» Required work: Take the material below and reproduce, word for word, only the lines from the line with "Evidence: PMID 8443209" through the line with "10. CYOOm3i".

*** Opening of Exercise material ***

One subsystem of 10089 (GEMsforTrophicLevels), a genome-scale metabolic model of Mus caroli: 10 reactions and 85 genes.

1. HMR_3975, EC 3.6.1.1
   H2O + PPi → H+ + 2 Pi  (endoplasmic reticulum)
   Genes: Ppa1 [MGP_CAROLIEiJ_G0015371] or Prune1 [MGP_CAROLIEiJ_G0025338] or Ppa2 [MGP_CAROLIEiJ_G0025650] or Lhpp [MGP_CAROLIEiJ_G0030579]
   Evidence: PMID 10542310, 16300924

2. HMR_3977, EC 3.6.1.1
   H2O + PPi → H+ + 2 Pi  (cytosol)
   Genes: Ppa1 [MGP_CAROLIEiJ_G0015371] or Prune1 [MGP_CAROLIEiJ_G0025338] or Ppa2 [MGP_CAROLIEiJ_G0025650] or Lhpp [MGP_CAROLIEiJ_G0030579]
   Evidence: PMID 10542310, 16300924

3. HMR_3979, EC 3.6.1.1
   H2O + PPi → H+ + 2 Pi  (peroxisome)
   Genes: Ppa1 [MGP_CAROLIEiJ_G0015371] or Prune1 [MGP_CAROLIEiJ_G0025338] or Ppa2 [MGP_CAROLIEiJ_G0025650] or Lhpp [MGP_CAROLIEiJ_G0030579]
   Evidence: PMID 10542310, 16300924

4. HMR_6911, EC 1.5.5.1
   FADH2 + ubiquinone ⇌ FAD + ubiquinol  (mitochondria)
   Genes: Sdhc [MGP_CAROLIEiJ_G0014852] or Etfdh [MGP_CAROLIEiJ_G0025086] or Etfb [MGP_CAROLIEiJ_G0029622] or MGP_CAROLIEiJ_G0029623 or Etfa [MGP_CAROLIEiJ_G0032246]

5. HMR_6912, EC 3.6.1.1
   H2O + PPi → H+ + 2 Pi  (mitochondria)
   Genes: Ppa1 [MGP_CAROLIEiJ_G0015371] or Prune1 [MGP_CAROLIEiJ_G0025338] or Ppa2 [MGP_CAROLIEiJ_G0025650] or Lhpp [MGP_CAROLIEiJ_G0030579]
   Evidence: PMID 10542310, 16300924

6. HMR_6916, EC 3.6.1.3, 3.6.1.5, 3.6.3.1, 3.6.3.10, 3.6.3.14, 3.6.3.8, 3.6.3.9, 3.6.4.3, 3.6.4.4, 3.6.4.6, 3.6.4.12, 3.6.4.13
   ADP [mitochondria] + Pi [mitochondria] + 3 H+ [inner mitochondria] → ATP [mitochondria] + 2 H+ [mitochondria] + H2O [mitochondria]
   Genes: (LOC110304029 [MGP_CAROLIEiJ_G0015754] or MGP_CAROLIEiJ_G0032130) and Atp5f1d [MGP_CAROLIEiJ_G0015566] and Atp5f1b [MGP_CAROLIEiJ_G0015919] and Atp5pd [MGP_CAROLIEiJ_G0017401] and Atp5mj [MGP_CAROLIEiJ_G0018144] and Atp5pf [MGP_CAROLIEiJ_G0020890] and Atp5po [MGP_CAROLIEiJ_G0020967] and Atp5f1a [MGP_CAROLIEiJ_G0022422] and LOC110284456 [MGP_CAROLIEiJ_G0023166] and Atp5mc3 [MGP_CAROLIEiJ_G0023664] and Atp5f1e [MGP_CAROLIEiJ_G0024761] and Atp5pb [MGP_CAROLIEiJ_G0025480] and Atp5me [MGP_CAROLIEiJ_G0027519] and MGP_CAROLIEiJ_G0028013
   Evidence: PMID 2687158

7. HMR_6921, EC 1.6.5.3
   5 H+ [mitochondria] + NADH [mitochondria] + ubiquinone [mitochondria] → NAD+ [mitochondria] + ubiquinol [mitochondria] + 4 H+ [inner mitochondria]
   Genes: (MGP_CAROLIEiJ_G0020066 or Ndufb11 [MGP_CAROLIEiJ_G0032962]) and Ndufb3 [MGP_CAROLIEiJ_G0014168] and Ndufs1 [MGP_CAROLIEiJ_G0014197] and Ndufa10 [MGP_CAROLIEiJ_G0014429] and Ndufs2 [MGP_CAROLIEiJ_G0014859] and Ndufs7 [MGP_CAROLIEiJ_G0015572] and Ndufa12 [MGP_CAROLIEiJ_G0015742] and Ndufs6 [MGP_CAROLIEiJ_G0018700] and Ndufs4 [MGP_CAROLIEiJ_G0018910] and Ndufb9 [MGP_CAROLIEiJ_G0019823] and Ndufa6 [MGP_CAROLIEiJ_G0020083] and Ndufb4 [MGP_CAROLIEiJ_G0020730] and Ndufb10 [MGP_CAROLIEiJ_G0021202] and Ndufv3 [MGP_CAROLIEiJ_G0021369] and Ndufa11 [MGP_CAROLIEiJ_G0021787] and Ndufv2 [MGP_CAROLIEiJ_G0021835] and Ndufa2 [MGP_CAROLIEiJ_G0022134] and Ndufs8 [MGP_CAROLIEiJ_G0022474] and Ndufv1 [MGP_CAROLIEiJ_G0022483] and Ndufb8 [MGP_CAROLIEiJ_G0023002] and Ndufa8 [MGP_CAROLIEiJ_G0023485] and Ndufs3 [MGP_CAROLIEiJ_G0023947] and Ndufb5 [MGP_CAROLIEiJ_G0024922] and Ndufc1 [MGP_CAROLIEiJ_G0024974] and Ndufb6 [MGP_CAROLIEiJ_G0025895] and Ndufs5 [MGP_CAROLIEiJ_G0026438] and Coxfa4 [MGP_CAROLIEiJ_G0028102] and Ndufa5 [MGP_CAROLIEiJ_G0028142] and Ndufb2 [MGP_CAROLIEiJ_G0028250] and Ndufa9 [MGP_CAROLIEiJ_G0028888] and Ndufa3 [MGP_CAROLIEiJ_G0029092] and Ndufc2 [MGP_CAROLIEiJ_G0030001] and Ndufab1 [MGP_CAROLIEiJ_G0030416] and Ndufa13 [MGP_CAROLIEiJ_G0031122] and Ndufb7 [MGP_CAROLIEiJ_G0031271]
   Evidence: PMID 8443209

8. HMR_6914, EC 1.9.3.1
   4 ferrocytochrome C [mitochondria] + 8 H+ [mitochondria] + O2 [mitochondria] → 4 ferricytochrome C [mitochondria] + 2 H2O [mitochondria] + 4 H+ [inner mitochondria]
   Genes: (Cox5b [MGP_CAROLIEiJ_G0014043] or MGP_CAROLIEiJ_G0018785) and Cox7c [MGP_CAROLIEiJ_G0018752] and Cox6c [MGP_CAROLIEiJ_G0019732] and Cox8a [MGP_CAROLIEiJ_G0022633] and Cox4i2 [MGP_CAROLIEiJ_G0024472] and Cox6a1 [MGP_CAROLIEiJ_G0027625] and Cox6b2 [MGP_CAROLIEiJ_G0029125] and Cox7a1 [MGP_CAROLIEiJ_G0029504] and Cox6b1 [MGP_CAROLIEiJ_G0029534] and Cox6a2 [MGP_CAROLIEiJ_G0030540] and LOC110299481 [MGP_CAROLIEiJ_G0030666] and Cox4i1 [MGP_CAROLIEiJ_G0031641] and Cox5a [MGP_CAROLIEiJ_G0032270] and Cox7a2 [MGP_CAROLIEiJ_G0032474] and Cox7b [MGP_CAROLIEiJ_G0033325]
   Evidence: PMID 3030416

9. HMR_6918, EC 1.10.2.2
   2 ferricytochrome C [mitochondria] + 2 H+ [mitochondria] + ubiquinol [mitochondria] → 2 ferrocytochrome C [mitochondria] + ubiquinone [mitochondria] + 4 H+ [inner mitochondria]
   Genes: MGP_CAROLIEiJ_G0015584 and Uqcr10 [MGP_CAROLIEiJ_G0016037] and Uqcrq [MGP_CAROLIEiJ_G0016333] and Uqcrfs1 [MGP_CAROLIEiJ_G0018391] and Uqcrb [MGP_CAROLIEiJ_G0018653] and Cyc1 [MGP_CAROLIEiJ_G0019921] and Uqcrh [MGP_CAROLIEiJ_G0026323] and Uqcrc2 [MGP_CAROLIEiJ_G0030396] and Uqcrc1 [MGP_CAROLIEiJ_G0032708]
   Evidence: PMID 459885

10. CYOOm3i
   4 ferrocytochrome C [mitochondria] + 7.92 H+ [mitochondria] + O2 [mitochondria] → 4 ferricytochrome C [mitochondria] + 1.96 H2O [mitochondria] + 0.02 O2- [mitochondria] + 4 H+ [inner mitochondria]
   Genes: (Cox5b [MGP_CAROLIEiJ_G0014043] or MGP_CAROLIEiJ_G0018785) and Cox7c [MGP_CAROLIEiJ_G0018752] and Cox6c [MGP_CAROLIEiJ_G0019732] and Cox8a [MGP_CAROLIEiJ_G0022633] and Cox4i2 [MGP_CAROLIEiJ_G0024472] and Cox6a1 [MGP_CAROLIEiJ_G0027625] and Cox6b2 [MGP_CAROLIEiJ_G0029125] and Cox7a1 [MGP_CAROLIEiJ_G0029504] and Cox6b1 [MGP_CAROLIEiJ_G0029534] and Cox6a2 [MGP_CAROLIEiJ_G0030540] and LOC110299481 [MGP_CAROLIEiJ_G0030666] and Cox4i1 [MGP_CAROLIEiJ_G0031641] and Cox5a [MGP_CAROLIEiJ_G0032270] and Cox7a2 [MGP_CAROLIEiJ_G0032474] and Cox7b [MGP_CAROLIEiJ_G0033325]

Genes: Ppa1, Prune1, Ppa2, Lhpp, Sdhc, Etfdh, Etfb, MGP_CAROLIEiJ_G0029623, Etfa, Cox5b, MGP_CAROLIEiJ_G0018785, Cox7c, Cox6c, Cox8a, Cox4i2, Cox6a1, Cox6b2, Cox7a1, Cox6b1, Cox6a2, LOC110299481, Cox4i1, Cox5a, Cox7a2, Cox7b, LOC110304029, MGP_CAROLIEiJ_G0032130, Atp5f1d, Atp5f1b, Atp5pd, Atp5mj, Atp5pf, Atp5po, Atp5f1a, LOC110284456, Atp5mc3, Atp5f1e, Atp5pb, Atp5me, MGP_CAROLIEiJ_G0028013, MGP_CAROLIEiJ_G0015584, Uqcr10, Uqcrq, Uqcrfs1, Uqcrb, Cyc1, Uqcrh, Uqcrc2, Uqcrc1, MGP_CAROLIEiJ_G0020066, Ndufb11, Ndufb3, Ndufs1, Ndufa10, Ndufs2, Ndufs7, Ndufa12, Ndufs6, Ndufs4, Ndufb9, Ndufa6, Ndufb4, Ndufb10, Ndufv3, Ndufa11, Ndufv2, Ndufa2, Ndufs8, Ndufv1, Ndufb8, Ndufa8, Ndufs3, Ndufb5, Ndufc1, Ndufb6, Ndufs5, Coxfa4, Ndufa5, Ndufb2, Ndufa9, Ndufa3, Ndufc2, Ndufab1, Ndufa13, Ndufb7

Subsystem: Oxidative phosphorylation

*** Close of Exercise material ***

» Result:
   Evidence: PMID 8443209

8. HMR_6914, EC 1.9.3.1
   4 ferrocytochrome C [mitochondria] + 8 H+ [mitochondria] + O2 [mitochondria] → 4 ferricytochrome C [mitochondria] + 2 H2O [mitochondria] + 4 H+ [inner mitochondria]
   Genes: (Cox5b [MGP_CAROLIEiJ_G0014043] or MGP_CAROLIEiJ_G0018785) and Cox7c [MGP_CAROLIEiJ_G0018752] and Cox6c [MGP_CAROLIEiJ_G0019732] and Cox8a [MGP_CAROLIEiJ_G0022633] and Cox4i2 [MGP_CAROLIEiJ_G0024472] and Cox6a1 [MGP_CAROLIEiJ_G0027625] and Cox6b2 [MGP_CAROLIEiJ_G0029125] and Cox7a1 [MGP_CAROLIEiJ_G0029504] and Cox6b1 [MGP_CAROLIEiJ_G0029534] and Cox6a2 [MGP_CAROLIEiJ_G0030540] and LOC110299481 [MGP_CAROLIEiJ_G0030666] and Cox4i1 [MGP_CAROLIEiJ_G0031641] and Cox5a [MGP_CAROLIEiJ_G0032270] and Cox7a2 [MGP_CAROLIEiJ_G0032474] and Cox7b [MGP_CAROLIEiJ_G0033325]
   Evidence: PMID 3030416

9. HMR_6918, EC 1.10.2.2
   2 ferricytochrome C [mitochondria] + 2 H+ [mitochondria] + ubiquinol [mitochondria] → 2 ferrocytochrome C [mitochondria] + ubiquinone [mitochondria] + 4 H+ [inner mitochondria]
   Genes: MGP_CAROLIEiJ_G0015584 and Uqcr10 [MGP_CAROLIEiJ_G0016037] and Uqcrq [MGP_CAROLIEiJ_G0016333] and Uqcrfs1 [MGP_CAROLIEiJ_G0018391] and Uqcrb [MGP_CAROLIEiJ_G0018653] and Cyc1 [MGP_CAROLIEiJ_G0019921] and Uqcrh [MGP_CAROLIEiJ_G0026323] and Uqcrc2 [MGP_CAROLIEiJ_G0030396] and Uqcrc1 [MGP_CAROLIEiJ_G0032708]
   Evidence: PMID 459885

10. CYOOm3i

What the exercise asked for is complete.